■ Data excerpts
## Valine/isoleucine biosynthesis, pyruvate => valine / 2-oxobutanoate => isoleucine (module M00019, complete in this genome)
Step 1: Pyruvate => (S)-2-Acetolactate. (S)-2-Acetolactate + CO2 <=> 2 Pyruvate (R00226, EC 2.2.1.6). Catalysed by acetolactate synthase I/III small subunit: ilvN (MID00_13930).
Step 2: (S)-2-Acetolactate <=> 3-Hydroxy-3-methyl-2-oxobutanoic acid (R05071, EC 1.1.1.86). Catalysed by ketol-acid reductoisomerase: ilvC (MID00_13935).
Step 3: 3-Hydroxy-3-methyl-2-oxobutanoic acid => (R)-2,3-Dihydroxy-3-methylbutanoate. (R)-2,3-Dihydroxy-3-methylbutanoate + NADP+ <=> 3-Hydroxy-3-methyl-2-oxobutanoic acid + NADPH + H+ (R04440, EC 1.1.1.86). Catalysed by ketol-acid reductoisomerase: ilvC.
- Alternative to steps 2-3: (S)-2-Acetolactate => (R)-2,3-Dihydroxy-3-methylbutanoate. (R)-2,3-Dihydroxy-3-methylbutanoate + NADP+ <=> (S)-2-Acetolactate + NADPH + H+ (R04439, EC 1.1.1.86). Catalysed by ketol-acid reductoisomerase: ilvC.
Step 4: (R)-2,3-Dihydroxy-3-methylbutanoate => 3-Methyl-2-oxobutanoic acid. (R)-2,3-Dihydroxy-3-methylbutanoate <=> 3-Methyl-2-oxobutanoic acid + H2O (R04441, EC 4.2.1.9). Catalysed by dihydroxy-acid dehydratase: ilvD (MID00_05845), ilvD (MID00_09240).
Step 5: 3-Methyl-2-oxobutanoic acid <=> L-Valine. Reaction R01214. No gene of this genome is placed on this step.
Step 6: New starting compound: 2-Oxobutanoate => (S)-2-Aceto-2-hydroxybutanoate. Pyruvate + 2-Oxobutanoate <=> (S)-2-Aceto-2-hydroxybutanoate + CO2 (R08648, EC 2.2.1.6). Catalysed by acetolactate synthase I/III small subunit: ilvN.
Step 7: (S)-2-Aceto-2-hydroxybutanoate <=> (R)-3-Hydroxy-3-methyl-2-oxopentanoate (R05069, EC 1.1.1.86). Catalysed by ketol-acid reductoisomerase: ilvC.
Step 8: (R)-3-Hydroxy-3-methyl-2-oxopentanoate => (R)-2,3-Dihydroxy-3-methylpentanoate. (R)-2,3-Dihydroxy-3-methylpentanoate + NADP+ <=> (R)-3-Hydroxy-3-methyl-2-oxopentanoate + NADPH + H+ (R05068, EC 1.1.1.86). Catalysed by ketol-acid reductoisomerase: ilvC.
Step 9: (R)-2,3-Dihydroxy-3-methylpentanoate => (S)-3-Methyl-2-oxopentanoic acid. (R)-2,3-Dihydroxy-3-methylpentanoate <=> (S)-3-Methyl-2-oxopentanoic acid + H2O (R05070, EC 4.2.1.9). Catalysed by dihydroxy-acid dehydratase: ilvD.
Step 10: (S)-3-Methyl-2-oxopentanoic acid <=> L-Isoleucine. Reaction R02199. No gene of this genome is placed on this step.

## Citrate cycle, first carbon oxidation, oxaloacetate => 2-oxoglutarate (module M00010, complete in this genome)
Step 1: Oxaloacetate + Acetyl-CoA => Citrate. Citrate + CoA <=> Acetyl-CoA + H2O + Oxaloacetate (R00351, EC 2.3.3.1, 2.3.3.5). Catalysed by citrate synthase: gltA (MID00_01875); 2-methylcitrate synthase: prpC (MID00_01935).
Step 2: Citrate => Isocitrate. Citrate <=> cis-Aconitate + H2O (R01325, EC 4.2.1.3). Catalysed by aconitate hydratase 2 / 2-methylisocitrate dehydratase: acnB (MID00_01950); aconitate hydratase A / 2-methylisocitrate dehydratase: acnA (MID00_00350), acnA (MID00_09185). Then: Isocitrate <=> cis-Aconitate + H2O (R01900, EC 4.2.1.3). Catalysed by aconitate hydratase 2 / 2-methylisocitrate dehydratase: acnB; aconitate hydratase A / 2-methylisocitrate dehydratase: acnA. Alternatively: Citrate <=> Isocitrate (R01324, EC 4.2.1.3). Catalysed by aconitate hydratase 2 / 2-methylisocitrate dehydratase: acnB; aconitate hydratase A / 2-methylisocitrate dehydratase: acnA.
Step 3: Isocitrate => 2-Oxoglutarate. Isocitrate + NADP+ <=> Oxalosuccinate + NADPH + H+ (R01899, EC 1.1.1.42). Catalysed by isocitrate dehydrogenase: icd (MID00_13820). Then: Oxalosuccinate <=> 2-Oxoglutarate + CO2 (R00268, EC 1.1.1.42). Catalysed by isocitrate dehydrogenase: icd. Alternatively: Isocitrate + NADP+ <=> 2-Oxoglutarate + CO2 + NADPH + H+ (R00267, EC 1.1.1.42). Catalysed by isocitrate dehydrogenase: icd.

## Ornithine biosynthesis, glutamate => ornithine (module M00028, complete in this genome)
Step 1: L-Glutamate => N-Acetyl-L-glutamate. Acetyl-CoA + L-Glutamate <=> CoA + N-Acetyl-L-glutamate (R00259, EC 2.3.1.1). Catalysed by glutamate N-acetyltransferase / amino-acid N-acetyltransferase: argJ (MID00_10995); amino-acid N-acetyltransferase: argA (MID00_01405).
Step 2: N-Acetyl-L-glutamate => N-Acetyl-L-glutamate 5-phosphate. ATP + N-Acetyl-L-glutamate <=> ADP + N-Acetyl-L-glutamate 5-phosphate (R02649, EC 2.7.2.8). Catalysed by acetylglutamate kinase: argB (MID00_10290).
Step 3: N-Acetyl-L-glutamate 5-phosphate => N-Acetyl-L-glutamate 5-semialdehyde. N-Acetyl-L-glutamate 5-semialdehyde + Orthophosphate + NADP+ <=> N-Acetyl-L-glutamate 5-phosphate + NADPH + H+ (R03443, EC 1.2.1.38). Catalysed by N-acetyl-gamma-glutamyl-phosphate reductase: argC (MID00_11225).
Step 4: N-Acetyl-L-glutamate 5-semialdehyde => N-Acetylornithine. Reaction R02283. No gene of this genome is placed on this step.
Step 5: N-Acetylornithine => L-Ornithine. N-Acetylornithine + H2O <=> Acetate + L-Ornithine (R00669, EC 3.5.1.16). Catalysed by acetylornithine deacetylase: argE (MID00_07930), argE (MID00_08025). Alternatively: N-Acetylornithine + L-Glutamate <=> L-Ornithine + N-Acetyl-L-glutamate (R02282, EC 2.3.1.35). Catalysed by glutamate N-acetyltransferase / amino-acid N-acetyltransferase: argJ.

## Leucine biosynthesis, 2-oxoisovalerate => 2-oxoisocaproate (module M00432, complete in this genome)
Step 1: 3-Methyl-2-oxobutanoic acid + Acetyl-CoA => alpha-Isopropylmalate. alpha-Isopropylmalate + CoA <=> Acetyl-CoA + 3-Methyl-2-oxobutanoic acid + H2O (R01213, EC 2.3.3.13). Catalysed by 2-isopropylmalate synthase: leuA (MID00_07290), leuA (MID00_19140).
Step 2: alpha-Isopropylmalate => (2R,3S)-3-Isopropylmalate. alpha-Isopropylmalate <=> 2-Isopropylmaleate + H2O (R03968, EC 4.2.1.33). Catalysed by 3-isopropylmalate/(R)-2-methylmalate dehydratase large subunit: leuC (MID00_07265), leuC (MID00_16725); 3-isopropylmalate/(R)-2-methylmalate dehydratase small subunit: leuD (MID00_07270), leuD (MID00_16730). Then: (2R,3S)-3-Isopropylmalate <=> 2-Isopropylmaleate + H2O (R04001, EC 4.2.1.33). Catalysed by 3-isopropylmalate/(R)-2-methylmalate dehydratase large subunit: leuC; 3-isopropylmalate/(R)-2-methylmalate dehydratase small subunit: leuD.
Step 3: (2R,3S)-3-Isopropylmalate => 4-Methyl-2-oxopentanoate. (2R,3S)-3-Isopropylmalate + NAD+ <=> (2S)-2-Isopropyl-3-oxosuccinate + NADH + H+ (R04426, EC 1.1.1.85). Catalysed by 3-isopropylmalate dehydrogenase: leuB (MID00_16735). Then: 4-Methyl-2-oxopentanoate + CO2 <=> (2S)-2-Isopropyl-3-oxosuccinate (R01652). Non-enzymatic.

## Isoleucine biosynthesis, pyruvate => 2-oxobutanoate (module M00535, partly present)
Step 1: Pyruvate => (R)-2-Methylmalate. Reaction R07399. No gene of this genome is placed on this step.
Step 2: (R)-2-Methylmalate => 2-Methylmaleate. (R)-2-Methylmalate <=> 2-Methylmaleate + H2O (R03896, EC 4.2.1.35). Catalysed by 3-isopropylmalate/(R)-2-methylmalate dehydratase large subunit: leuC; 3-isopropylmalate/(R)-2-methylmalate dehydratase small subunit: leuD.
Step 3: 2-Methylmaleate => D-erythro-3-Methylmalate. 2-Methylmaleate + H2O <=> D-erythro-3-Methylmalate (R03898, EC 4.2.1.35). Catalysed by 3-isopropylmalate/(R)-2-methylmalate dehydratase large subunit: leuC; 3-isopropylmalate/(R)-2-methylmalate dehydratase small subunit: leuD.
Step 4: D-erythro-3-Methylmalate => 2-Oxobutanoate. 2-Oxobutanoate + CO2 + NADH + H+ <=> D-erythro-3-Methylmalate + NAD+ (R00994, EC 1.1.1.85). Catalysed by 3-isopropylmalate dehydrogenase: leuB.

## Further reactions
- 4-Phospho-L-aspartate => L-Aspartate 4-semialdehyde. L-Aspartate 4-semialdehyde + Orthophosphate + NADP+ <=> 4-Phospho-L-aspartate + NADPH + H+ (R02291, EC 1.2.1.11). Catalysed by aspartate-semialdehyde dehydrogenase: asd (MID00_16740).
- L-Aspartate 4-semialdehyde => L-2,4-Diaminobutanoate. L-Glutamate + L-Aspartate 4-semialdehyde <=> 2-Oxoglutarate + L-2,4-Diaminobutanoate (R06977, EC 2.6.1.76). Catalysed by diaminobutyrate-2-oxoglutarate transaminase: ectB (MID00_14775).
- 2-Oxoglutarate <=> L-Glutamate. L-Alanine + 2-Oxoglutarate <=> Pyruvate + L-Glutamate (R00258, EC 2.6.1.2). Catalysed by alanine-synthesizing transaminase: MID00_15075.
- 2-Oxoglutarate => Succinyl-CoA. 2-Oxoglutarate + CoA + NAD+ <=> Succinyl-CoA + CO2 + NADH + H+ (R08549, EC 1.2.1.105). Catalysed by 2-oxoglutarate dehydrogenase E1 component: MID00_01845; dihydrolipoyl dehydrogenase: MID00_02505, MID00_17115, lpdA (MID00_17165); 2-oxoglutarate dehydrogenase E2 component (dihydrolipoamide succinyltransferase): odhB (MID00_01840).
- 2-Oxoadipate => Glutaryl-CoA. 2-Oxoadipate + CoA + NAD+ <=> Glutaryl-CoA + CO2 + NADH + H+ (R01933, EC 1.2.1.-). Catalysed by dihydrolipoyl dehydrogenase: MID00_02505, MID00_17115, lpdA; 2-oxoglutarate dehydrogenase E2 component (dihydrolipoamide succinyltransferase): odhB.
- 2-Oxoadipate <=> L-2-Aminoadipate. L-2-Aminoadipate + 2-Oxoglutarate <=> 2-Oxoadipate + L-Glutamate (R01939, EC 2.6.1.39). Catalysed by 2-aminoadipate transaminase: MID00_08875.
- Pyruvate => Acetyl-CoA. Pyruvate + CoA + NAD+ <=> Acetyl-CoA + CO2 + NADH + H+ (R00209, EC 1.2.1.104). Catalysed by pyruvate dehydrogenase E1 component: aceE (MID00_17155); dihydrolipoyl dehydrogenase: MID00_02505, MID00_17115, lpdA; pyruvate dehydrogenase E2 component (dihydrolipoyllysine-residue acetyltransferase): aceF (MID00_17160).
- 3-Methyl-2-oxobutanoic acid => 2-Methylpropanoyl-CoA. 3-Methyl-2-oxobutanoic acid + CoA + NAD+ <=> 2-Methylpropanoyl-CoA + CO2 + NADH + H+ (R01210, EC 1.2.1.25). Catalysed by dihydrolipoyl dehydrogenase: MID00_02505, MID00_17115, lpdA.
- (S)-3-Methyl-2-oxopentanoic acid => (S)-2-Methylbutanoyl-CoA. (S)-3-Methyl-2-oxopentanoic acid + CoA + NAD+ <=> (S)-2-Methylbutanoyl-CoA + CO2 + NADH + H+ (R03171, EC 1.2.1.25). Catalysed by dihydrolipoyl dehydrogenase: MID00_02505, MID00_17115, lpdA.
- alpha-Isopropylmalate => (2R,3S)-3-Isopropylmalate. (2R,3S)-3-Isopropylmalate <=> alpha-Isopropylmalate (R10170, EC 4.2.1.33). Catalysed by 3-isopropylmalate/(R)-2-methylmalate dehydratase large subunit: leuC; 3-isopropylmalate/(R)-2-methylmalate dehydratase small subunit: leuD.
- (2R,3S)-3-Isopropylmalate => 4-Methyl-2-oxopentanoate. (2R,3S)-3-Isopropylmalate + NAD+ <=> 4-Methyl-2-oxopentanoate + CO2 + NADH + H+ (R10052, EC 1.1.1.85). Catalysed by 3-isopropylmalate dehydrogenase: leuB.
- 4-Methyl-2-oxopentanoate => 3-Methylbutanoyl-CoA. 4-Methyl-2-oxopentanoate + CoA + NAD+ <=> 3-Methylbutanoyl-CoA + CO2 + NADH + H+ (R01651, EC 1.2.1.25). Catalysed by dihydrolipoyl dehydrogenase: MID00_02505, MID00_17115, lpdA.
- L-Alanine <=> Pyruvate. L-Alanine + Glyoxylate <=> Pyruvate + Glycine (R00369, EC 2.6.1.-). Catalysed by 2-aminoadipate transaminase: MID00_08875.
- 2-(2'-Methylthio)ethylmalic acid <=> 3-(2'-Methylthio)ethylmalic acid (R08620, EC 4.2.1.170). Catalysed by 3-isopropylmalate/(R)-2-methylmalate dehydratase large subunit: leuC.
- 2-(3'-Methylthio)propylmalic acid <=> 3-(3'-Methylthio)propylmalic acid (R08624, EC 4.2.1.170). Catalysed by 3-isopropylmalate/(R)-2-methylmalate dehydratase large subunit: leuC.
- 2-(4'-Methylthio)butylmalic acid <=> 3-(4'-Methylthio)butylmalic acid (R08628, EC 4.2.1.170). Catalysed by 3-isopropylmalate/(R)-2-methylmalate dehydratase large subunit: leuC.
- 2-(5'-Methylthio)pentylmalic acid <=> 3-(5'-Methylthio)pentylmalic acid (R08634, EC 4.2.1.170). Catalysed by 3-isopropylmalate/(R)-2-methylmalate dehydratase large subunit: leuC.
- 2-(6'-Methylthio)hexylmalic acid <=> 3-(6'-Methylthio)hexylmalic acid (R08641, EC 4.2.1.170). Catalysed by 3-isopropylmalate/(R)-2-methylmalate dehydratase large subunit: leuC.
- 2-(7'-Methylthio)heptylmalic acid <=> 3-(7'-Methylthio)heptylmalic acid (R08645, EC 4.2.1.170). Catalysed by 3-isopropylmalate/(R)-2-methylmalate dehydratase large subunit: leuC.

■ Exercise requirements
Return each line of the data that contains the string "Valine".

■ Written reply
## Valine/isoleucine biosynthesis, pyruvate => valine / 2-oxobutanoate => isoleucine (module M00019, complete in this genome)
Step 5: 3-Methyl-2-oxobutanoic acid <=> L-Valine. Reaction R01214. No gene of this genome is placed on this step.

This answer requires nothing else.